> ENTRIES PROVIDED:
[Start of Attachment]
Organism: Drosophila melanogaster
Source: FlyBase gene groups

Members (8):
- Gyc76C (Guanylyl cyclase at 76C)
- CG34357 (uncharacterized protein)
- CG42637 (uncharacterized protein)
- Gyc32E (Guanylyl cyclase at 32E)
- CG3216 (uncharacterized protein)
- CG31183 (uncharacterized protein)
- CG33958 (uncharacterized protein)
- CG10738 (uncharacterized protein)

Gene group: Receptor guanylate cyclases (RGC)
Identifier: FBgg0000224
Parent terms: subgroup of Transmembrane receptors (TM-R); subgroup of Pseudokinases (PSEUK); subgroup of Guanylate cyclases (GC)
ZNF83 (Homo sapiens): relations recorded in curated interaction databases

ZNF83 interacts with CBX1 (BioGRID) [PMID 36129980]; DDX39A (BioGRID) [PMID 32393512]; PAK1 (IntAct/BioGRID) [PMID 20936779]; PARP1 (BioGRID) [PMID 34750509]; PCNA (IntAct) [PMID 26030842]; RBM11 (IntAct) [PMID 35914814]; SIRT6 (BioGRID) [PMID 34750509]; SMAD3 (BIND/IntAct/BioGRID/HPRD) [PMID 15231748]; SMAD9 (BIND/IntAct/BioGRID/HPRD) [PMID 15231748]; TRIM55 (BioGRID) [PMID 31391242]; TRIM63 (BioGRID) [PMID 31391242].
Organism: Rattus norvegicus
Source: Rat Genome Database Pathway Ontology annotations
Evidence codes: ISO sequence orthology

Genes annotated directly (4):
- Tamm41 (TAM41 mitochondrial translocator assembly and maintenance homolog): ISO PMID:24769127
- Crls1 (cardiolipin synthase 1): ISO PMID:24769127
- Ptpmt1 (protein tyrosine phosphatase, mitochondrial 1): ISO PMID:24769127
- Pgs1 (phosphatidylglycerophosphate synthase 1): ISO PMID:24769127

Pathway: cardiolipin biosynthetic pathway
Those metabolic reactions involved in the synthesis of cardiolipin, a molecule important for mitochondrial function.
Identifier: PW:0001345
Parent terms: is a cardiolipin metabolic pathway
Transcription factor: ZBTB33 (zinc finger and BTB domain containing 33)
Species: Homo sapiens
Database: ChEA3 tissue library, pancreas
Content: genes co-expressed with the factor in samples of this tissue

Co-expressed genes (300):
MKLN1, ZNF770, MIER3, MARCHF7, FAM8A1, LYSMD3, TMED5, CAPN7, KLHL15, FBXW11, NMD3, G3BP2, RIMOC1, WDR47, MTNAP1, TNKS2, ARCN1, GRPEL2, KIF1B, BTRC, COPS2, UBR3, MFAP3, PPP2R1B, BLTP3B,
DDX6, GTF3C4, UBQLN1, SBNO1, FBXO30, SMARCA5, TAF13, ZNF420, CCNT1, FAM199X, NCKAP1, PIKFYVE, AQR, TMX3, ATF2, TRIM37, HMG20A, PANK3, METTL16, SLC9A6, OCRL, ZNF254, VPS54, SNX25, SCYL2,
XPO4, SPAST, ZNF112, ASCC3, KIF3B, TRAPPC8, PRRC1, PUM2, LCORL, ZFR, ZNF41, STXBP5, CHUK, AP1G1, SAMTOR, TNPO1, CUL3, SNX13, PTPN11, ZKSCAN2, ADAM22, RNGTT, LRP12, RAB11FIP2, ZFYVE9,
RB1, RBBP5, HBS1L, SPOPL, SMAD5, WDFY3, LIG4, FAM220A, TADA1, HS2ST1, AKAP11, RAD17, PDIK1L, FHIP2A, SPTY2D1, ZFP92, SMAD4, AFF4, EPM2A, YTHDF3, TMEM65, EXOC2, RYBP, CGGBP1, UBE4A,
FBXL17, ZFP3, FBXO11, GPRASP3, AP3M1, MMGT1, ZNRF2, SMARCA1, EXOC5, CAND1, SOCS4, DCLRE1A, CDK8, SP3, RHOT1, STT3B, TRAPPC11, TBC1D23, PJA2, RMND5A, TOP2B, AP1AR, TRIM23, WDR36, STAM2,
API5, TMEM135, IPMK, CSDE1, GPATCH11, RPRD1A, COPB1, FEM1B, FAM234B, ZNF697, TEX2, THAP9, AGFG1, GTF3C3, COG5, ZFAND4, USP7, ARHGEF12, ZBTB41, ASB7, PHTF2, PM20D2, KIAA1143, MYNN, MEX3C,
ZNF317, FYTTD1, PRKAR2A, PTBP3, ATF6, RAB12, ZNF507, TWF1, KLHL2, RBM12B, DMXL1, RIC1, ZBTB10, SEC24A, MTREX, LATS1, USP38, ACAP2, XPR1, PSME4, DR1, ZFP1, ZNF510, FBXO38, FBXW2,
MAPK8, POLR2B, ETV3, TRUB1, SGPP1, USP9X, DIP2B, BPNT2, MIOS, PAFAH1B1, EXOC6B, RAB30, MAPK6, LMBR1, TMTC3, RBM27, USP34, RAPGEF6, ZBTB6, SLC39A6, DHX40, ZNF845, CSNK1G1, YES1, CLTC,
C5orf24, SPIN1, ZNF280B, BTBD1, PTAR1, HSPA4, CCSAP, FRS2, SNX14, ATMIN, MED13, USP24, LPGAT1, MSL2, SLC35D1, SRP72, ICE2, NRAS, RC3H2, GZF1, NAA30, RADX, ZNF624, SELENOI, RANBP2,
GTF2A1, MANEA, CNKSR2, ETAA1, PIK3R4, RAD23B, NUP58, TTC21B, PDS5A, FBXO28, PALS1, CLCN3, PPP1CB, GXYLT1, MED23, BBS10, PPP6R3, STRBP, GOLM2, ACTR8, SUCO, ECPAS, RP11-463D19.2, KLHDC10, ARFGEF1,
USP45, PTP4A1, CHIC1, TASOR, FAM20B, ATP13A3, CRKL, RAB14, SGTB, AP4E1, ATAD1, PAPOLA, SYT14, CLPX, ARK2N, NAA35, STAM, FAM120B, SOCS6, USP27X, SLC30A9, CCNC, GPR180, ZMYM4, UMAD1,
ZHX1, ATP7A, UBE2K, SLC25A46, RNF38, RNF111, FMR1, SERAC1, UBXN2B, APC, TMED7, TBK1, RRM2B, USO1, MIGA1, LSM14A, CCSER2, ARL8B, ZNF24, SENP2, ANKRD13C, TM9SF3, CTDSPL2, SEC24B, SEPTIN2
[End of Attachment]
Among the lines of the material, find those that hold the word "synthase" and copy them.

- Crls1 (cardiolipin synthase 1): ISO PMID:24769127
- Pgs1 (phosphatidylglycerophosphate synthase 1): ISO PMID:24769127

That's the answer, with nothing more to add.